Le style de Stendhal, je l'ai lu à plusieurs reprises dans certaines critiques serait froid, difficile, indigeste. Je ne partage pas du tout cet avis. Au contraire, la plume de Stendhal est tout à fait agréable, parfois même, l'auteur glisse quelques phrases au détour desquelles le lecteur ne peut que s'arrêter et méditer. de plus, en de (trop) rares et délicieuses occasions, il prend la liberté audacieuse de s'adresser directement au lecteur, lui faisant part de ces hésitations sur tels ou tels passages, ou des possibles censures dues à une conversation avec son éditeur, le tout non sans ironie.
C'est également un roman d'actualité, d'abord parce qu'il s'insère dans l'actualité de son temps, l'année 1830 et la fin de la restauration d'ailleurs l'histoire elle-même est inspirée d'un fait réel.

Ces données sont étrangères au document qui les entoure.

3-Sulfino-L-alanine <=> Hypotaurine. 3-Sulfino-L-alanine <=> Hypotaurine + CO2 (R02466, EC 4.1.1.15). Catalysed by glutamate decarboxylase: JGZ69_04825.
Taurine <=> L-Cysteate. L-Cysteate <=> Taurine + CO2 (R01682, EC 4.1.1.15). Catalysed by glutamate decarboxylase: JGZ69_04825.
Phosphoenolpyruvate <=> Pyruvate. Nucleoside triphosphate + Pyruvate <=> NDP + Phosphoenolpyruvate (R02320, EC 2.7.1.40). Catalysed by pyruvate kinase: pyk.
2-Oxoglutarate <=> Succinyl-CoA. 2-Oxoglutarate + CoA + NAD+ <=> Succinyl-CoA + CO2 + NADH + H+ (R08549, EC 1.2.1.105). Catalysed by 2-oxoglutarate dehydrogenase E2 component (dihydrolipoamide succinyltransferase): odhB.
D-Glutamate <=> D-Glutamine. D-Glutamine + H2O <=> D-Glutamate + Ammonia (R01579, EC 3.5.1.2). Catalysed by glutaminase: glsA; phosphoribosylformylglycinamidine synthase subunit PurQ / glutaminase: purQ.
2-Methylpropanoyl-CoA <=> 2-Methylprop-2-enoyl-CoA. 2-Methylpropanoyl-CoA + Acceptor <=> 2-Methylprop-2-enoyl-CoA + Reduced acceptor (R02661, EC 1.3.8.1). Catalysed by butyryl-CoA dehydrogenase: JGZ69_06330.
(S)-Methylmalonate semialdehyde <=> Methylmalonate. (S)-Methylmalonate semialdehyde + NAD+ + H2O <=> Methylmalonate + NADH + H+ (R03869, EC 1.2.1.3). Catalysed by aldehyde dehydrogenase (NAD+): JGZ69_12550.
D-Phenylalanine <=> Phenylpyruvate. D-Phenylalanine + 2-Oxoglutarate <=> Phenylpyruvate + D-Glutamate (R01582, EC 2.6.1.21). Catalysed by D-alanine transaminase: dat.
4-Hydroxyphenylacetate <=> 3,4-Dihydroxyphenylacetate. 4-Hydroxyphenylacetate + Oxygen + NADH + H+ <=> 3,4-Dihydroxyphenylacetate + NAD+ + H2O (R02698, EC 1.14.14.9). Catalysed by 4-hydroxyphenylacetate 3-monooxygenase: hpaB (JGZ69_00765), hpaB (JGZ69_18045); FAD reductase [NAD(P)H]: JGZ69_11790.
Itaconate <=> Itaconyl-CoA. ATP + Itaconate + CoA <=> ADP + Orthophosphate + Itaconyl-CoA (R02404, EC 6.2.1.5). Catalysed by succinyl-CoA synthetase alpha subunit: sucD; succinyl-CoA synthetase beta subunit: sucC.
Glycerone phosphate <=> Methylglyoxal. Glycerone phosphate <=> Methylglyoxal + Orthophosphate (R01016, EC 4.2.3.3). Catalysed by methylglyoxal synthase: mgsA (JGZ69_17270).
GTP <=> Guanosine 3'-diphosphate 5'-triphosphate. ATP + GTP <=> AMP + Guanosine 3'-diphosphate 5'-triphosphate (R00429, EC 2.7.6.5). Catalysed by GTP diphosphokinase / guanosine-3',5'-bis(diphosphate) 3'-diphosphatase: JGZ69_15475; GTP pyrophosphokinase: JGZ69_09890.
Guanosine 3',5'-bis(diphosphate) <=> GDP. Guanosine 3',5'-bis(diphosphate) + H2O <=> GDP + Diphosphate (R00336, EC 3.1.7.2). Catalysed by GTP diphosphokinase / guanosine-3',5'-bis(diphosphate) 3'-diphosphatase: JGZ69_15475.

Stendhal va si loin dans la chronique de son temps qu'il prédit même certains évènements liés à l'avènement futur de la monarchie de Juillet !
Outre cette prouesse qui démontre le degré d'analyse socio politique que l'auteur avait de son temps, Stendhal nous livre, à côté de la personnalité de Julien, le personnage de Mathilde de la Mole qui est une figure ardente, moderne, complexe et normale. La psychologie de ces deux personnages est particulièrement aboutie et atteint un niveau rarement égalé dans mes lectures.
La liaison de ces deux personnages est romanesque et dans le même temps très vraisemblable. La psychologie de Mathilde laisse entrevoir quelques rouages de la machine amoureuse, son amour tantôt pour Julien, tantôt pour la représentation qu'elle se fait de Julien en est l'exemple parlant.